Ao passear pelo Parque Ibirapuera, em São Paulo, olhos desavisados podem se surpreender com pessoas fazendo imensas filas para praticar uma espécie de simpático Frankenstein esportivo. A rede é parecida com a do tênis, as raquetes lembram as do pingue-pongue, as dimensões da quadra são semelhantes às do badminton, a e a bola… bem, ela é perfurada, muito leve, e diferente de qualquer outra. Bem-vindo a um fenômeno que explodiu recentemente nos Estados Unidos, agrada a jovens e idosos, mulheres e homens, gregos e troianos, e que começa a desembarcar com vigor também no Brasil. É o pickleball.
Criado na década de 1960 por três vizinhos americanos (leia no quadro), tinha o propósito de manter as crianças ocupadas em dias chuvosos. Segundo a Associação da Indústria de Esportes e Fitness dos Estados Unidos, o número de praticantes no país cresceu 21% em 2020 e 14% no ano passado. São quase 36,5 milhões de pessoas que jogaram pickleball pelo menos uma vez nos últimos doze meses nas mais de 10 000 quadras espalhadas por lá. O que provocou o crescimento astronômico? “É uma ótima maneira de permanecer ativo, mantendo pelo menos 1,80 metro de distância um do outro”, disse a VEJA Stu Upson, ex-CEO da USA Pickleball, entidade máxima da atividade, em referência ao auge da pandemia e ao distanciamento social. E o que brotou por zelo virou sinônimo de saudável confraternização.
De fato, o pickleball é inclusivo. Além de ser mais fácil de aprender do que o tênis, o ritmo é mais lento e há menos terreno a percorrer. Algumas pesquisas sugerem que, além de poupar as articulações, ele pode ser mais seguro para quem tem problemas cardíacos. O lema, propagado pelos adeptos, é que qualquer um pode entrar em uma quadra e aprender o básico em uma hora. Dá para jogar individualmente ou em duplas, em ambientes fechados ou ao ar livre. A regra é clara: basta sacar a bola por baixo, fazê-la atravessar a rede e atingir, na diagonal, o solo da quadra do adversário. A pontuação é marcada apenas pela equipe sacadora, e cada partida se encerra com 11 pontos. Nada que exija condicionamento especial ou força de outro mundo.
A diversão se espalha com velocidade, porque o boca a boca amplia o interesse. Quem já jogou gosta. “Sou como um pato, não pulo nem nado direito. Mas, depois que entrei numa quadra de pickleball, nunca mais saí”, diz José Eduardo Guilger, operador do mercado financeiro aposentado que inaugurará, em junho, um espaço dedicado à atividade na capital paulista.
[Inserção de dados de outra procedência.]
Organism: Homo sapiens
Source: Enrichr library Rummagene signatures
Set type: gene sets mined from supplementary tables of open-access papers
Resource: https://rummagene.com/

Labelled down (828):
ABCG5, ABHD10, ABL1, ABLIM1, ABRAXAS2, ACADS, ACADSB, ACCSL, ADAM19, ADAMTS18, ADCY3, ADD3, AFAP1L2, AGK, AGMAT, AKAP11, AKIP1, AKT1S1, ALG13, AMFR, AMPD3, ANGEL2, ANKRD17, ANKRD46, ANKS1B,
ANO4, ANO5, ANP32A, ANP32CP, AP1AR, APH1B, APOB, ARF4, ARFGEF3, ARHGAP29, ARHGEF28, ARID4A, ARL13A, ARL15, ARL6, ARMC2, ASAP1, ASH2L, ASPHD1, ASPM, ASRGL1, ASTL, ATF6, ATOH7, ATP10D,
ATP1B1, ATXN7L1, AUTS2, BCCIP, BEND4, BICC1, BMP6, BMPR1A, BMPR1B, BOC, BPGM, BRCA2, BRD3, BTBD10, BTBD9, BTG4, CACHD1, CAMK2D, CAMKK2, CAMTA1, CAPRIN2, CARMIL1, CBFB, CBLB, CBLL1,
CBLL2, CCDC146, CCDC169-SOHLH2, CCDC18, CCDC34, CCDC50, CCDC66, CCDC88A, CCL25, CCNH, CCNL2, CCNQ, CCNYL1, CCNYL2, CCNYL3, CCSER2, CD99L2, CDC25B, CDC6, CDH23, CDH3, CDK17, CDK2AP2, CDKAL1, CDO1,
CECR2, CENPF, CENPH, CENPU, CEP120, CEP170, CEP55, CEP57L1, CEP85L, CERS2, CETN3, CFAP44, CFAP97, CGGBP1, CHL1, CHPT1, CHRNA5, CHSY1, CIP2A, CKS1B, CLDND1, CLGN, CLIC4, CMIP, CMYA5,
CNEP1R1, CNNM2, CNOT6L, CNTNAP2, COBLL1, COG6, COLEC12, COPG2, COQ6, CPAP, CPEB1, CPEB4, CPNE2, CPOX, CRLS1, CSF1R, CSGALNACT2, CSNK1G3, CSPP1, CSRP2, CTH, CUTA, CYB561D1, CYB5A, CYBRD1,
CYP27B1, CYTH1, DAAM1, DAB1, DAZ1, DAZ2, DAZ3, DAZ4, DAZL, DBX1, DCAF1, DCAF12, DCLK2, DCLRE1A, DCLRE1C, DCUN1D5, DDX25, DEK, DENND1B, DENND3, DERL1, DIAPH2, DICER1, DLX6, DMAC2L,
DMXL2, DNAH11, DNAI7, DNAJC16, DNAJC6, DNMT1, DOCK1, DPH6, DPP8, DRC7, DROSHA, DSCAML1, DTNB, DYNC1I2, DYNC1LI1, DYNLL2, DYRK1A, EBF1, ECHDC2, EIF3A, EIF3M, EIF4E1B, EIF5B, ELAC2, ELF1,
ELK3, ELK4, ELL, ELL3, ELOVL4, ENPP1, ENTPD5, ENTR1, EPB41L2, EPB41L4B, EPB41L5, EPS8, EPSTI1, ERCC3, ESCO2, ESD, ESRRG, EXOSC8, EXT1, EXT2, EXTL2, EYA1, EZR, FAM107B, FAM110B,
FAM117B, FAM13C, FAM149A, FAM149B1, FAM161A, FAM163A, FAM169A, FAM81B, FANCL, FANK1, FBN1, FBXL4, FBXL5, FBXO21, FBXO30, FBXO34, FBXO43, FBXW11, FBXW7, FER, FGR, FHL2, FKBP5, FKBP6, FKBP9,
FNBP1L, FNDC3B, FOXJ3, FOXO1, FOXO3, FRY, FRZB, FSD1L, G3BP2, GALK2, GALNT13, GARRE1, GCC1, GCLC, GDF3, GDF9, GET4, GFI1, GFPT1, GJA4, GJC1, GLIS3, GLRA1, GLUL, GMPR2,
GMPS, GNAI1, GNB5, GNG12, GNPDA2, GNS, GOLGA7, GOLT1B, GOPC, GPAA1, GPATCH2, GPC4, GPM6B, GPR137B, GPR160, GREB1L, GRHPR, GRIP1, GRM8, GSR, GTF2A1, GTF2A1L, GTF2F2, GTSF1, H1-8,
HACD4, HAS2, HAUS6, HBEGF, HBP1, HEATR1, HEATR5B, HELQ, HERC3, HERPUD2, HEY1, HEY2, HIF1A, HMBOX1, HMGCS1, HMGN1, HMGXB4, HOMEZ, HOOK3, HSD17B4, HSP90B1, HSP90B2P, HYCC2, IFT38, IFT74,
IGF1R, IGF2BP3, ILDR1, ING3, INPP1, INSC, INSIG1, INSIG2, IRAG2, IRF6, IRF8, ITGA2, ITSN2, KALRN, KAT6A, KAT6B, KATNAL1, KCNA5, KCTD3, KCTD9, KDM4C, KIF18A, KIF20B, KIF23, KIF3A,
KIF3C, KIT, KLHL25, KLHL36, KLHL8, KMT2E, KNG1, KRAS, LACC1, LCA5, LCMT2, LDAF1, LDHA, LEF1, LEO1, LHFPL3, LHX8, LIN7C, LMBRD1, LMBRD2, LNPEP, LNX1, LNX2, LRCH3, LRIG3,
LRP2BP, LRP6, LRRC8B, LRRC8C, LRRC8E, LSM11, LTBP1, LYPD1, LYSMD4, MAEL, MAGI2, MAL2, MAPK4, MAPRE2, MASTL, MAT2B, MCF2, MCU, MDM2, ME1, ME2, MED1, MELK, MEST, METAP1D,
MFN2, MGAT4A, MICAL2, MKRN2, MLF1, MMAA, MNS1, MOGAT1, MOSPD2, MPHOSPH9, MPP7, MRPS18C, MS4A1, MSI1, MSX1, MTAP, MTF2, MTHFD1, MTHFD2, MTMR3, MYF5, MYH15, MYLIP, MYO1B, MYO5B,
MYOC, NAA20, NAA30, NAA35, NADK2, NAV3, NBR1, NCBP1, NCK1, NCOA3, NDUFAF1, NEBL, NEDD1, NEDD4L, NEIL2, NEIL3, NELFCD, NEMF, NEMP1, NETO2, NFXL1, NGLY1, NHLRC2, NHSL1, NKIRAS2,
NLK, NLRP1, NLRP9, NMD3, NME7, NOSTRIN, NOTCH2, NOTO, NPAS3, NPC1, NPNT, NPTX2, NR3C1, NR3C2, NR4A1, NRDC, NRG3, NRSN1, NRXN1, NUBP1, NUDT10, NUDT11, NUDT2, NUDT6, NUP153,
NUP35, OCLN, OMA1, OOEP, OOSP1, OPA1, ORC2, ORC5, ORMDL2, OSBPL1A, P2RX1, PADI6, PAIP1, PALB2, PALM2AKAP2, PANX1, PAPOLG, PAQR7, PARP12, PATJ, PATL2, PAXIP1, PCGF5, PCMTD1, PDE3A,
PDE6C, PDE8A, PDE8B, PDHA1, PDIA4, PDSS1, PEX2, PEX5L, PFN2, PGM2L1, PHACTR3, PHC3, PHF21A, PHKA2, PHTF2, PHYHIPL, PIK3R1, PILRB, PKLR, PKNOX1, PLCH1, PLCL2, PLEKHA1, PLEKHA3, PLEKHB2,
PLEKHF2, PLEKHG1, PNLDC1, POLI, PPARGC1A, PPFIA1, PPFIBP1, PPP1R12C, PPP4R4, PRDM13, PRDM2, PRELID2, PRELID3A, PRICKLE1, PRIMPOL, PRKAA2, PRKACB, PRKCH, PRPF18, PRPS2, PRRC1, PSPH, PTAR1, PTPN3, PTPRD,
PTPRG, PTPRJ, PTRHD1, PVRIG, QSER1, RAB1A, RAB21, RAB27B, RAB30, RAB3C, RAB6A, RAB6C, RAB6D, RABEP1, RABGAP1, RABGAP1L, RABGEF1, RAD17, RAD18, RAD51C, RAI14, RALA, RALB, RANBP9, RAP1A,
RAP2C, RAPGEF4, RARS2, RASA1, RB1, RBFOX2, RBL2, RBM46, RBM6, RBMS1, RCAN3, REL, REV1, RFC5, RFK, RFX5, RFX7, RGS10, RGS16, RHOQ, RIC3, RIMS2, RIOK1, RIOK3, RIOX2,
RIT1, RNF144B, RNF148, RNF17, RNF38, ROBO1, RPAP1, RPL7L1, RPS21, RRAGD, RRAS2, RSU1, RTKN2, RYK, RYR3, S100PBP, SACK1D, SAMD8, SAXO1, SBDS, SCAF8, SCFD1, SCN8A, SCRG1, SELENOP,
SEPSECS, SERINC3, SERINC5, SERP1, SESN2, SESN3, SGMS2, SHCBP1, SHISAL2B, SHOX2, SIN3A, SIPA1L2, SIX1, SKP2, SLC12A1, SLC16A11, SLC19A2, SLC25A13, SLC25A15, SLC25A16, SLC25A21, SLC25A31, SLC2A4, SLC30A9, SLC35D1,
SLC44A5, SLC47A1, SLC47A2, SLC4A1AP, SLC4A4, SLC75A1, SLC7A2, SLC7A3, SLC8A1, SMC1B, SMC4, SNRK, SNX14, SNX16, SNX25, SNX9, SOHLH2, SORL1, SORT1, SOS1, SOX30, SPATA22, SPG21, SPRYD7, SPTBN1,
SREK1IP1, SRGAP1, SRPK1, SRPX, SSH2, SSX2IP, STAR, STAT3, STK3, STK39, STMP1, STRIP1, STX18, SUN5, SUPT16H, SUPT7L, SUV39H2, SVIL, SYCP3, SYNE1, SYNJ2BP, SYTL2, SYTL3, TACC3, TADA1,
TADA2B, TAF1D, TANK, TAOK1, TASOR, TAX1BP1, TBCE, TBCK, TBL1XR1, TCP1, TCTN1, TDRD1, TDRD7, TECTB, TET2, TET3, TEX9, TFAP2B, TFB1M, THOC1, THSD7A, TIMP3, TIPARP, TM6SF1, TM7SF3,
TMCC3, TMED8, TMEM131L, TMEM140, TMEM178A, TMEM196, TMEM233, TMEM50B, TMOD2, TMTC2, TMTC4, TNFRSF10A, TNFRSF10B, TNFRSF10C, TNFRSF10D, TOP2B, TOR2A, TP53INP1, TP63, TPP2, TRAPPC9, TRAT1, TRIM37, TRIM59, TRIM6,
TRNT1, TRO, TSC22D2, TSPAN5, TSPAN7, TSTD2, TTC16, TTC19, TTC28, TTK, TTLL9, TUB, TUBE1, TUFT1, TXNDC5, UBAP1, UBASH3B, UBN1, UHRF1, UHRF2, UNC119, UNC13C, USP13, USP25, USP28,
USP31, USP36, USP46, USP6NL, UTP14A, UTP14C, VANGL1, VEZF1, VGLL4, VLDLR, VPS26B, VPS8, WASF3, WASL, WDR19, WDR20, WDR31, WDR41, WDR55, WDR76, WDSUB1, WEE2, WIF1, WLS, WNK1,
WNT5A, XKRX, XPR1, YBX2, YPEL5, ZAR1, ZBTB38, ZBTB43, ZC2HC1A, ZCCHC3, ZCWPW1, ZDHHC13, ZFP36L1, ZFYVE1, ZMYM5, ZNF143, ZNF2, ZNF235, ZNF280D, ZNF462, ZNF652, ZNF706, ZNF750, ZNRF2, ZP2,
ZRANB3, ZSCAN26, ZSCAN29

Gene list: PMC4162962-12864 2014 6433 MOESM4 ESM.xls-Down-regulated-Unnamed 1
Study: PMC4162962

Estima-se em 2 000 os praticantes no Brasil, e crescendo, mas em postura ainda amadora, embora exista a Associação Brasileira de Pickleball, fundada em Governador Valadares (MG), cidade que ganhou fama como exportadora de cidadãos para os EUA. “Já fizemos quarenta torneios pelo país, voluntariamente, por paixão”, diz Antonio Rodrigues Coelho Junior, presidente da entidade. Nos Estados Unidos, ao contrário, há profissionalismo e campeonatos estruturados.
Não há dúvida de que o pickleball parece ter longa estrada. Seja como entretenimento, seja competitivo. Com setenta países reunidos numa federação, a expectativa é que a modalidade possa estrear na Olimpíada de 2028 na categoria “demonstração”. Mas uma pergunta parece não calar: em um país de imenso litoral, como o Brasil, o pickleball, afeito a parques urbanos, entre prédios, vai mesmo colar? A medir pelo sucesso do beach tennis, sim. Eis aí um nobre desafiante para o frescobol — invenção carioquíssima, filha da Praia de Copacabana, e que tem uma característica única: joga-se por jogar, basta que a bola não caia na areia, pela graça de vê-la ir de um lado para o outro. O pickleball vai suar para chegar lá.